Критик из «Газетт де Франс», газеты роялистского толка, проницательно указал на новый гибрид: лирическую оду, в которой исторические события описаны с точки зрения автора – как будто бы он пережил их сам. Странно, что никто не обратил внимания на странную фразу в предисловии. Гюго писал, что «политическая концепция» поэта стала результатом «литературной концепции»{279}. Он противоречит собственному хвастливому утверждению, высказанному в 1831 году: он «ворвался в мир литературы в шестна дцатилетнем возрасте на волне политических страстей»{280}. Может быть, этот необычайно искренний поэт стал ультрароялистом просто потому, что католическая и роялистская точка зрения делали возможным представить хаос Истории в строгой, аксиоматической форме? В литературном смысле Гюго основал собственную династию. Важно, что первые пять его поэтических сборников (1822–1828) стали производными от первой книги од. Неряшливый томик отличается скромной оригинальностью: он был не просто собранием стихов, но живым самостоятельным растением, выросшим из сердца автора.
Зато четыре тома «Гана Исландца» карманного формата (однотомное издание стало раритетом) вышли анонимно в феврале 1823 года, когда Адель была уже на четвертом месяце беременности. В июле, после того как издатель объявил себя банкротом, вышло второе издание, приписанное некоему Огу{281}. Примерно в то же время окрестили слабенького первенца Гюго. Его назвали Леопольдом Виктором, в честь генерала. Ребенку нашли кормилицу и отправили в Блуа. Деревенский воздух, козье молоко и жена генерала должны были закалить его. Адель осталась в Париже: она плохо себя чувствовала и еще ни разу не уезжала от родителей. В ее тревожных письмах можно усмотреть намек на то, что ребенка принесли в жертву дружбы с генералом.

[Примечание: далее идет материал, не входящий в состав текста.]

Ell, Ell2, Elmod1, Elmod3, Eloa, Elob, Elof1, Elovl5, Elp1, Elp2, Elp3, Elp4, Emc1, Emc10, Emc3, Emc7, Eme1, Emg1, Eml3, Emsy, En2, Eno1, Eno4, Enox1, Enpp4,
Ensa, Entpd5, Entpd6, Entr1, Ep300, Ep400, Epc1, Epc2, Epg5, Ephb2, Epn1, Epo, Eprs1, Eps15l1, Eral1, Erbin, Erc1, Ercc1, Ercc3, Ercc6l, Ercc6l2, Ercc8, Erg28, Ergic1, Eri1,
Eri2, Eri3, Erich2, Erlin1, Erlin2, Ermp1, Ero1a, Erp29, Erp44, Errfi1, Esco1, Esf1, Espl1, Ess2, Etaa1, Etf1, Etfa, Etfrf1, Etnk1, Etv6, Evi5, Evi5l, Evl, Exo5, Exoc5,
Exoc6b, Exog, Exosc1, Exosc10, Exosc2, Exosc3, Exosc5, Exosc7, Extl2, Ezh1, Ezr, F3, Faah, Fadd, Fads1, Faf1, Faf2, Fahd1, Fahd2a, Faim, Fam120b, Fam124a, Fam124b, Fam133b, Fam13b,
Fam13c, Fam149b, Fam161a, Fam161b, Fam168b, Fam174a, Fam174b, Fam184a, Fam185a, Fam193a, Fam193b, Fam204a, Fam216a, Fam219b, Fam222a, Fam222b, Fam227a, Fam227b, Fam229a, Fam234b, Fam76a, Fam76b, Fam8a1, Fam91a1, Fam98a,
Fan1, Fancc, Fancd2, Fance, Fancf, Fancl, Far1, Farsa, Farsb, Fasn, Fastk, Fastkd2, Fastkd3, Fastkd5, Fau, Fbh1, Fbln1, Fbn1, Fbxl13, Fbxl15, Fbxl16, Fbxl17, Fbxl18, Fbxl2, Fbxl20,
Fbxl3, Fbxl4, Fbxl5, Fbxl6, Fbxl9, Fbxo11, Fbxo21, Fbxo22, Fbxo24, Fbxo30, Fbxo33, Fbxo36, Fbxo38, Fbxo42, Fbxo45, Fbxo46, Fbxo47, Fbxo5, Fbxw7, Fbxw8, Fcf1, Fchsd1, Fchsd2, Fdft1, Fdps,
Fdx2, Fdxacb1, Fem1a, Fem1b, Fen1, Ferd3l, Ferry3, Fgf13, Fgf14, Fgf18, Fgfr2, Fhip1b, Fhl4, Fhod1, Ficd, Fignl1, Filip1l, Fimp1, Fip1l1, Fis1, Fitm2, Fiz1, Fkbp11, Fkbp15, Fkbp1a,
Fkbp2, Fkbp3, Fkbp4, Fkbp5, Fktn, Flad1, Flcn, Flot1, Flywch1, Fmc1, Fmnl3, Fmo4, Fmr1, Fmr1nb, Fnbp1l, Fnbp4, Fnip2, Fnta, Fntb, Fos, Fosb, Fosl1, Foxa3, Foxj3, Foxm1,
Foxo1, Foxo3, Foxp1, Foxred2, Fpgs, Fpgt, Fra10ac1, Frg1, Frg2f1, Frmd4a, Frs2, Fsd1l, Fsip1, Fsip2, Fsip2l, Ftl1, Fto, Ftsj3, Fus, Fut2b, Fut8, Fuz, Fxn, Fxr1, Fyco1,
Fyttd1, Fzd3, Fzr1, G3bp2, Gaa, Gab1, Gab2, Gabarap, Gabarapl2, Gabpb1, Gabpb2, Gabra4, Gabrb1, Gadd45b, Gak, Gale, Galnt1, Galnt10, Galnt2, Galnt3, Galnt7, Gamt, Gan, Ganc, Gapdh,
Gar1, Garin5a, Garnl3, Gars1, Gart, Gas2, Gas2l1, Gata4, Gatad1, Gatb, Gatd3a, Gba1, Gbe1, Gca, Gcc2, Gcfc2, Gclm, Gde1, Gdf9, Gdi1, Gdi2, Gdnf, Gdpgp1, Gemin7, Gen1,
Get1, Get3, Get4, Gfer, Gfod2, Gfpt1, Gfus, Gga2, Ggact, Ggps1, Ggt7, Ghr, Gid8, Gigyf2, Gin1, Ginm1, Gins1, Gipc1, Git2, Gk5, Gkap1, Gla, Glb1l, Glcci1, Gle1,
Glipr1l2, Glmn, Glod4, Glrx2, Glrx3, Glrx5, Glt28d2, Gm10306, Gm10643, Gm10644, Gm10715, Gm10840, Gm10941, Gm11992, Gm20390, Gm20422, Gm20458, Gm20503, Gm20517, Gm21985, Gm26920, Gm28036, Gm28042, Gm28043, Gm28047,
Gm28778, Gm29427, Gm29609, Gm37240, Gm42688, Gm42878, Gm43720, Gm43738, Gm44503, Gm49486, Gm5089, Gm5113, Gm5447, Gm5464, Gm6658, Gm7008, Gm9776, Gm9958, Gmcl1, Gmds, Gmeb2, Gmppb, Gmpr2, Gna11, Gna12,
Gnao1, Gnb1, Gnb1l, Gnb2, Gng10, Gng12, Gng5, Gnl3, Gnpat, Gnpda1, Gnpnat1, Gnptg, Gns, Golga1, Golga3, Golga4, Golga5, Golga7, Golgb1, Golm2, Golph3, Gopc, Gorab, Gosr1, Gosr2,
Gpaa1, Gpalpp1, Gpam, Gpank1, Gpat2, Gpatch11, Gpatch8, Gpbp1, Gpbp1l1, Gpc2, Gpn2, Gpn3, Gpr107, Gpr119, Gpr137, Gpr137c, Gpr160, Gpr176, Gpr19, Gpr68, Gps2, Gpx4, Gramd4, Grb10, Grb2,
Grhl1, Grhl2, Grik4, Grin1, Grpel2, Grsf1, Gsdme, Gse1, Gsk3a, Gsk3b, Gss, Gstcd, Gtf2a1, Gtf2a1l, Gtf2a2, Gtf2b, Gtf2e1, Gtf2e2, Gtf2f1, Gtf2f2, Gtf2h1, Gtf2h3, Gtf2h4, Gtf2h5, Gtf3c2,
Gtf3c4, Gtf3c5, Gtf3c6, Gtpbp10, Gtpbp4, Gtpbp6, Gtpbp8, Gtse1, Guf1, Guk1, Gxylt1, Gypc, H13, H1f0, H2ac1, H2ac11, H2ac13, H2ac18, H2ac22, H2ac23, H2ac4, H2ac6, H2ac7, H2ac8, H2az1,
H2bc7, H3-3a, H4c1, Habp4, Hacd2, Hacd3, Hace1, Hacl2, Hadha, Hadhb, Hagh, Harbi1, Haspin, Hat1, Haus2, Haus3, Haus4, Haus5, Haus8, Hbp1, Hcfc2, Hdac1, Hdgf, Hdgfl3, Hdhd2,
Hdhd3, Hdlbp, Heatr1, Heatr5a, Heatr5b, Heatr6, Heca, Hectd2, Hectd3, Helq, Helz, Hemk2, Henmt1, Herc1, Herpud2, Hes1, Hexa, Hexim2, Hgh1, Hgs, Hgsnat, Hif1a, Hif1an, Hikeshi, Hinfp,
Hint1, Hint2, Hint3, Hipk1, Hipk2, Hipk3, Hira, Hist1h2ap, Hlf, Hltf, Hmbox1, Hmces, Hmg20a, Hmga1, Hmgb1, Hmgcr, Hmgcs1, Hmgn1, Hmgxb3, Hmgxb4, Hmmr, Hmx1, Hnrnpa1, Hnrnpa2b1, Hnrnpa3,
Hnrnpab, Hnrnpc, Hnrnpd, Hnrnph1, Hnrnph2, Hnrnph3, Hnrnpk, Hnrnpll, Hnrnpm, Hnrnpr, Homez, Hook3, Hormad1, Hoxa11, Hoxa4, Hoxa7, Hoxa9, Hoxb5, Hoxd13, Hoxd9, Hpf1, Hps5, Hr, Hs2st1, Hs6st1,
Hsbp1, Hsd17b4, Hsdl1, Hsdl2, Hsf2bp, Hsp90aa1, Hsp90ab1, Hspa13, Hspa14, Hspa5, Hspa9, Hspbp1, Hspd1, Hspe1, Htra2, Hus1, Huwe1, Hyal2, Hycc2, Hyou1, Iba57, Ica1l, Ice1, Ice2, Icmt,
Idh1, Idh3a, Idh3g, Ier3ip1, Ifit2, Ift122, Ift172, Ift20, Ift25, Ift43, Ift46, Ift52, Ift54, Ift56, Ift70a1, Ift74, Ift80, Ift81, Igbp1b, Igf1r, Igf2r, Igfbp3, Igfbp7, Ighmbp2, Ikbip,
Ikzf2, Ikzf3, Ikzf5, Il17rb, Il17rd, Il4i1, Ilf3, Ilk, Ilkap, Immp1l, Immp2l, Imp4, Impa1, Inava, Incenp, Ing3, Ing4, Ing5, Inhca, Ino80, Ino80b, Ino80c, Inpp5e, Inpp5f, Inpp5k,
Insig2, Ints1, Ints10, Ints12, Ints14, Ints2, Ints6, Ints7, Ints9, Intu, Invs, Ip6k1, Ip6k2, Ipmk, Ipo11, Ipo13, Ipo4, Ipo7, Ipo8, Ipo9, Ippk, Iqank1, Iqce, Iqcf4, Iqcg,
Iqch, Iqck, Iqgap1, Iqsec1, Irak1bp1, Ireb2, Irf3, Irgq, Irx2, Isca1, Iscu, Isg20l2, Ism2, Isoc2a, Ist1, Isy1, Itch, Itfg1, Itga3, Itgb1bp1, Itgb3bp, Itpa, Itpk1, Iws1, Izumo4,
Jade1, Jam3, Jarid2, Jhy, Jmjd1c, Jmjd4, Jmjd6, Jmjd7, Josd1, Josd2, Jtb, Jun, Kansl1, Kansl2, Kat5, Kat6a, Kat7, Kat8, Katna1, Katnb1, Kazald1, Kbtbd11, Kbtbd12, Kbtbd4, Kbtbd6,
Kcmf1, Kcna3, Kcnc1, Kcng3, Kcnh2, Kcnn2, Kcnq2, Kcnq3, Kcnt1, Kctd10, Kctd12, Kctd13, Kctd18, Kctd20, Kctd21, Kctd6, Kctd9, Kdelr2, Kdg4, Kdm1a, Kdm3a, Kdm4b, Kdm4c, Kdm4d, Kdm5a,
Kdm5c, Kdm8, Kdsr, Keap1, Khdc4, Khdrbs1, Khdrbs2, Khk, Khsrp, Kidins220, Kif13b, Kif15, Kif16b, Kif17, Kif20b, Kif21b, Kif23, Kif24, Kif2a, Kif3a, Kif9, Kifc1, Kifc3, Kifc5b, Kin,
Klc1, Klc2, Klf10, Klf9, Klhdc10, Klhdc2, Klhdc3, Klhdc8b, Klhdc9, Klhl11, Klhl12, Klhl18, Klhl20, Klhl22, Klhl25, Klhl26, Klhl32, Kmt2d, Kmt5b, Knl1, Knop1, Knstrn, Kpna1, Kpna2, Kpna3,
Kpna7, Kpnb1, Kptn, Kri1, Krr1, Krtcap3, Ksr1, Kxd1, L3hypdh, L3mbtl2, Lacc1, Lactb2, Lamc2, Lamp1, Lamtor2, Lamtor3, Lamtor5, Lancl1, Lancl2, Laptm4b, Large1, Larp7, Lars1, Lats1, Lats2,
Lclat1, Lcmt2, Ldaf1, Ldah, Lekr1, Lemd2, Lemd3, Leng8, Letmd1, Lgalsl, Lhfpl5, Lhpp, Lhx2, Lias, Liat1, Lifr, Lig1, Lig4, Limd2, Limk1, Lims1, Lin37, Lin52, Lin54, Lin9,
Lins1, Lipe, Lipg, Llgl1, Llph, Lman1, Lman2l, Lmbr1, Lmbr1l, Lmbrd1, Lmbrd2, Lmf2, Lmln, Lmnb1, Lmtk2, Lnpk, Lonp1, Lonrf2, Lpar1, Lpar2, Lpcat1, Lpcat3, Lpcat4, Lratd1, Lrba,
Lrch3, Lrch4, Lrif1, Lrp10, Lrp11, Lrp12, Lrp6, Lrr1, Lrrc1, Lrrc14, Lrrc20, Lrrc24, Lrrc27, Lrrc28, Lrrc40, Lrrc41, Lrrc42, Lrrc46, Lrrc47, Lrrc49, Lrrc51, Lrrc57, Lrrc58, Lrrc59, Lrrc7,
Lrrc73, Lrrc8a, Lrrc8b, Lrriq3, Lrsam1, Lsg1, Lsm10, Lsm11, Lsm12, Lsm2, Lsm3, Lsm4, Lsm6, Lsm7, Lss, Lta4h, Ltn1, LTO1, Luc7l, Luzp1, Ly6k, Lyar, Lypd4, Lypd6, Lypla2,
Lyrm4, Lyrm7, Lyset, Lztr1, Macrod1, Macrod2, Mad1l1, Mad2l1, Mad2l1bp, Mael, Mafg, Mafk, Magea14, Magi1, Magi2, Magoh, Magohb, Maip1, Mak, Mak16, Malsu1, Maml1, Man1a2, Man1b1, Man2b2,
Man2c1, Manf, Map10, Map1a, Map1lc3a, Map2k2, Map2k5, Map3k11, Map3k2, Map3k3, Map3k4, Map3k7, Map3k9, Map4, Map4k1, Map4k3, Map7d2, Map9, Mapda, Mapk14, Mapk6, Mapk7, Mapk8ip2, Mapk9, Mapkapk5,
Mapkbp1, Mapre1, Mapt, Marchf10, Marchf7, Marchf8, Marcks, Marf1, Mastl, Mat2a, Matcap1, Matr3, Mau2, Max, Mbd2, Mbd4, Mbd5, Mbd6, Mbnl1, Mboat2, Mboat7, Mbtps1, Mcat, Mccc1, Mcee,
Mcfd2, Mcl1, Mcm10, Mcm3, Mcm4, Mcm6, Mcm7, Mcm8, Mcmbp, Mcoln1, Mcph1, Mcts2, Mdc1, Mdh1b, Mdh2, Mdm2, Mdm4, Mdn1, Me1, Me2, Mea1, Meaf6, Meak7, Med1, Med12l,
Med13, Med16, Med17, Med20, Med22, Med24, Med25, Med26, Med27, Med29, Med30, Med9, Mef2a, Mef2d, Megf9, Mei1, Meiob, Meioc, Meiosin, Memo1, Men1, Mesd, Metap1, Metap1d, Metap2,
Mettl1, Mettl13, Mettl14, Mettl15, Mettl16, Mettl17, Mettl18, Mettl2, Mettl23, Mettl25, Mettl25b, Mettl26, Mettl28, Mettl3, Mettl5, Mettl6, Mettl8, Mex3a, Mex3b, Mex3d, Mfap1a, Mfap1b, Mff, Mfn1, Mfn2,
Mfsd1, Mfsd11, Mfsd12, Mfsd2a, Mfsd8, Mga, Mgat4b, Mgme1, Mia2, Mia3, Mib1, Micos10, Micos13, Micu1, Micu2, Mideas, Mief1, Mier1, Mier2, Mif4gd, Miga1, Mindy1, Mindy2, Mindy4, Mios,
Mipep, Mis18a, Mis18bp1, Mitd1, Mkks, Mkln1, Mkrn1, Mkrn2, Mkrn3, Mks1, Mlf1, Mlf2, Mllt3, Mlst8, Mlx, Mmab, Mmadhc, Mms19, Mms22l, Mmut, Mn1, Mns1, Moap1, Mob1a, Mob1b,
Mob2, Mob3a, Mocs2, Mogs, Mok, Mon1b, Mon2, Morc2b, Morf4l1, Morn1, Morn2, Morn5, Mov10, Mpc1, Mpc2, Mpdu1, Mpdz, Mphosph10, Mpi, Mprip, Mpv17l, Mpv17l2, Mpz, Mpzl1, Mrfap1,
Mrgbp, Mrm3, Mrnip, Mroh2b, Mroh8, Mrpl1, Mrpl10, Mrpl11, Mrpl12, Mrpl13, Mrpl17, Mrpl18, Mrpl19, Mrpl20, Mrpl21, Mrpl22, Mrpl24, Mrpl27, Mrpl3, Mrpl30, Mrpl32, Mrpl33, Mrpl35, Mrpl36, Mrpl37,
Mrpl39, Mrpl4, Mrpl40, Mrpl45, Mrpl46, Mrpl47, Mrpl49, Mrpl52, Mrpl53, Mrpl54, Mrpl57, Mrpl58, Mrps10, Mrps11, Mrps12, Mrps14, Mrps16, Mrps17, Mrps18a, Mrps18c, Mrps21, Mrps24, Mrps27, Mrps28, Mrps30,
Mrps33, Mrps5, Mrps9, Mrrf, Mrtfb, Mrto4, Msantd2, Msh2, Msh3, Msh4, Msh6, Msi2, Msl1, Msl2, Msmo1, Msrb3, Mt1, Mt2, Mta2, Mtbp, Mtch1, Mtch2, Mtdh, Mtf1, Mtf2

«Ган Исландец» расходился лучше, чем стихи. Успех пришел не сразу, но ему сопутствовала волна любви к карликам, которая тогда была на пике{282}, и «Гана Исландца» только в XIX веке двадцать три раза переводили на английский язык (под названием «Ганс Исландец»). В двух случаях роман снабдили подзаголовком: «Злобный карлик»[10]{283}. В переводе на норвежский язык в 1831 году отмечена быстро приобретенная эрудиция Гюго{284}. В первом англоязычном издании 1825 года есть четыре гравюры Джорджа Крукшенка. Хотя текст сильно сократили, роман ничуть не «очистился». Интересно, что он предназначался для «юношества»{285}.
В рецензии на французское издание лондонская «Литерари газетт» отметила «достойную презрения попытку» «Флана Исландца» [так. – Г. Р.] «подражать произведениям сэра Вальтера Скотта»{286}. Для Виньи и почтенного чудака Шарля Нодье, – который, наверное, заметил, что «варварские фантазии больного рассудка» кое-что почерпнули из его собственных фантастических романов, – это послужило очком в его пользу{287}. Под прикрытием Вальтера Скотта «Ган Исландец» встретился с «Одами», на первый взгляд никак с ним не связанными: драматический, нелинейный персонаж и пейзажи придавали символический вес каждой детали, даже самой мелкой или отвратительной, и превращали роман в органическое целое. Виктор Гюго, несмотря на его старомодные взгляды, обладал острым злободневным чутьем, которое выпирало, как выросшие конечности из василькового костюма.